American International Industries accuses the makers of King Talc of false designation of origin and unfair competition, common law trademark infringement and unfair competition, statutory unfair competition and false advertising, and cancellation of trademark registration.

While Clubman Talc and King Talc are marketed for men, the lawsuit comes amid increasing concerns about the marketing of other talcum powder brands for use among women for feminine hygiene purposes, which have been linked to a potential increased risk of ovarian cancer.

Talcum Powder Cancer Concerns

The most widely known brand of talcum powder is Johnson’s Baby Powder, which is primarily marketed for use among infants to avoid diaper rash and maintain smooth skin. However, a large portion of sales for the product are a result of women who use it as a general body powder. As a result, Johnson & Johnson previously introduced Shower-to-Shower talc powder for that particular market.

Over the past year, a growing number of Baby Powder lawsuits and Shower-to-Shower Talc Powder lawsuits have been filed on behalf of women diagnosed with ovarian cancer throughout the U.S.

All of the complaints involve similar claims, alleging that the manufacturer knew or should have known about the risk of ovarian cancer from talc for decades, but continued to market the products for feminine hygiene purposes for years and failed to provide any warnings for women or the medical community.

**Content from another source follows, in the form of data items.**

Acanthamoeba polyphaga mimivirus: curated Gene Ontology annotations
Source: UniProt-GOA
Evidence codes: IDA direct assay; IMP mutant phenotype; IPI physical interaction; ISS sequence or structural similarity

methionyl-tRNA aminoacylation (biological process, GO:0006431)
- MARS (Methionine--tRNA ligase): involved in, IDA PMID:17855524

tyrosyl-tRNA aminoacylation (biological process, GO:0006437)
- YARS (Tyrosine--tRNA ligase): involved in, IDA PMID:17855524

ATP binding (molecular function, GO:0005524)
- YARS: enables, IDA PMID:17855524

L-tyrosine binding (molecular function, GO:0072545)
- YARS: enables, IDA PMID:17855524

NADP binding (molecular function, GO:0050661)
- DHCR7 (Probable 7-dehydrocholesterol reductase): enables, ISS

UDP-glucose 4,6-dehydratase activity (molecular function, GO:0050377)
- MIMI_R141 (UDP-D-glucose 4,6-dehydratase): enables, IDA PMID:32083779

dTDP-glucose 4,6-dehydratase activity (molecular function, GO:0008460)
- MIMI_R141: enables, IDA PMID:32083779

glucosamine 6-phosphate N-acetyltransferase activity (molecular function, GO:0004343)
- MIMI_L316 (Probable glucosamine 6-phosphate N-acetyltransferase): enables, ISS

identical protein binding (molecular function, GO:0042802)
- YARS: enables, IPI with UniProtKB:Q5UPJ7 PMID:23384724
- MIMI_R135 (Putative GMC-type oxidoreductase R135): enables, IPI with UniProtKB:Q5UPL2 PMID:25982526

mRNA 5'-triphosphate monophosphatase activity (molecular function, GO:0140818)
- MIMI_R382 (Probable mRNA-capping enzyme): enables, ISS

metallopeptidase activity (molecular function, GO:0008237)
- MIMI_R519 (Zinc metalloproteinase R519): enables, IDA PMID:36453900

methionine-tRNA ligase activity (molecular function, GO:0004825)
- MARS: enables, IDA PMID:17855524

protein homodimerization activity (molecular function, GO:0042803)
- YARS: enables, IDA PMID:17855524

tyrosine-tRNA ligase activity (molecular function, GO:0004831)
- YARS: enables, IDA PMID:17855524

uracil DNA N-glycosylase activity (molecular function, GO:0004844)
- UNG (Probable uracil-DNA glycosylase): enables, IDA PMID:28763516; enables, IMP PMID:28763516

The only warnings provided with the talc powder products indicate that users should avoid contact with the eyes and keep the powder away from the faces of children to avoid inhalation, according to the lawsuits. However, evidence suggesting a link between talc powder and ovarian cancer has been available to the manufacturers for decades, according to plaintiffs, which studies published in the 1970s finding evidence of talc particles embedded in ovarian tumors.

The International Agency for Research on Cancer, which is part of the World Health Organization, has classified genital use of talc powder as a “possible carcinogen,” and the American Cancer Society has indicated women concerned about the talcum powder cancer risk may want to avoid or limit use by considering cornstarch-based products.

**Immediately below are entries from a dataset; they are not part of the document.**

Gene set: PMC3195753__F3
Species: Homo sapiens
Database: Harmonizome dataset PFOCR Pathway Figure Associations 2024
Description: Comparative analysis of plastid transcriptomes in cucumber (Pathway Figure Optical Character Recognition, )
Study: PMC3195753
Link: https://pfocr.wikipathways.org/figures/PMC3195753__F3.html
Set type: pathway
Association: protein-pathway associations extracted from figures in published literature
Measurement: association by literature curation

Genes (13):
RPL14, RPS19, MT-CYB, RPS8, CLPP, RPL22, RPS11, RPS7, RPS15, RPL36, RPS18, PC, MATK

In June 2013, a study published in the medical journal Cancer Prevention Research indicated that women who used genital powder containing talc may face a 20% to 30% higher risk of ovarian cancer than those who do not. While the overall risk remains small, women have expressed concerns about why further research has not been done by the manufacturers and why warnings have not been provided about the possible health risks.

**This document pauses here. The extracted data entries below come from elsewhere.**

decreased gonadotroph cell number
Mus musculus, Mouse Genome Informatics, Mammalian Phenotype annotations of single-gene genotypes

reduced number of the anterior pituitary cells that can produce both follicle stimulating hormone (FSH) and luteinizing hormone (LH)

Identifier: MP:0008335
Synonyms: decreased gonadotrope number; decreased gonadotrophic hormone secreting cell number; decreased LH-secreting cell number; gonadotroph cell hypoplasia; gonadotroph hypoplasia; reduced gonadotrope number
Parent terms: is a abnormal gonadotroph morphology
Child terms with annotated genes: absent gonadotrophs (1)

Genes whose perturbation gives this phenotype (10):
- Lhx3 (LIM homeobox protein 3): Lhx3<tm1Lmgd>/Lhx3<tm1Lmgd> PMID:8638120; Lhx3<tm1.1Sjr>/Lhx3<tm1.1Sjr> PMID:21149718
- Wnt4 (WNT family member 4): Wnt4<tm1Amc>/Wnt4<tm1Amc> PMID:9620855
- Pitx1 (paired-like homeodomain transcription factor 1): Pitx1<tm1Rsd>/Pitx1<tm1Rsd> PMID:10049363
- Otx2 (orthodenticle homeobox 2): Otx2<tm1Pas>/Otx2<+> PMID:23811236
- Smpd3 (sphingomyelin phosphodiesterase 3, neutral): Smpd3<tm1Wst>/Smpd3<tm1Wst> PMID:15764706
- Lhx4 (LIM homeobox protein 4): Lhx4<tm1Ssp>/Lhx4<tm1Ssp> PMID:12183375
- Nsmf (NMDA receptor synaptonuclear signaling and neuronal migration factor): Nsmf<tm1a(KOMP)Wtsi>/Nsmf<tm1a(KOMP)Wtsi> PMID:25731822
- Nr5a1 (nuclear receptor subfamily 5, group A, member 1): Nr5a1<tm1Enl>/Nr5a1<tm1Enl> PMID:8563022
- Drd2 (dopamine receptor D2): Drd2<tm1Low>/Drd2<tm1Low> PMID:9247267
- Irs2 (insulin receptor substrate 2): Irs2<tm1Mfw>/Irs2<tm1Mfw> PMID:11014193

Further genes annotated to more specific terms (1):
- Pitx2 (paired-like homeodomain transcription factor 2)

In October 2013, a South Dakota jury found that sufficient evidence was presented during trial to establish a link between Johnson Shower-to-Shower body powder and ovarian cancer developed by a 56 year old woman who had used the product for several decades. During the trial, Harvard University’s Daniel Cramer testified that he has been looking into the links between talc and ovarian cancer for 30 years, and suggested that talcum powder may cause 10,000 cases of ovarian cancer every year.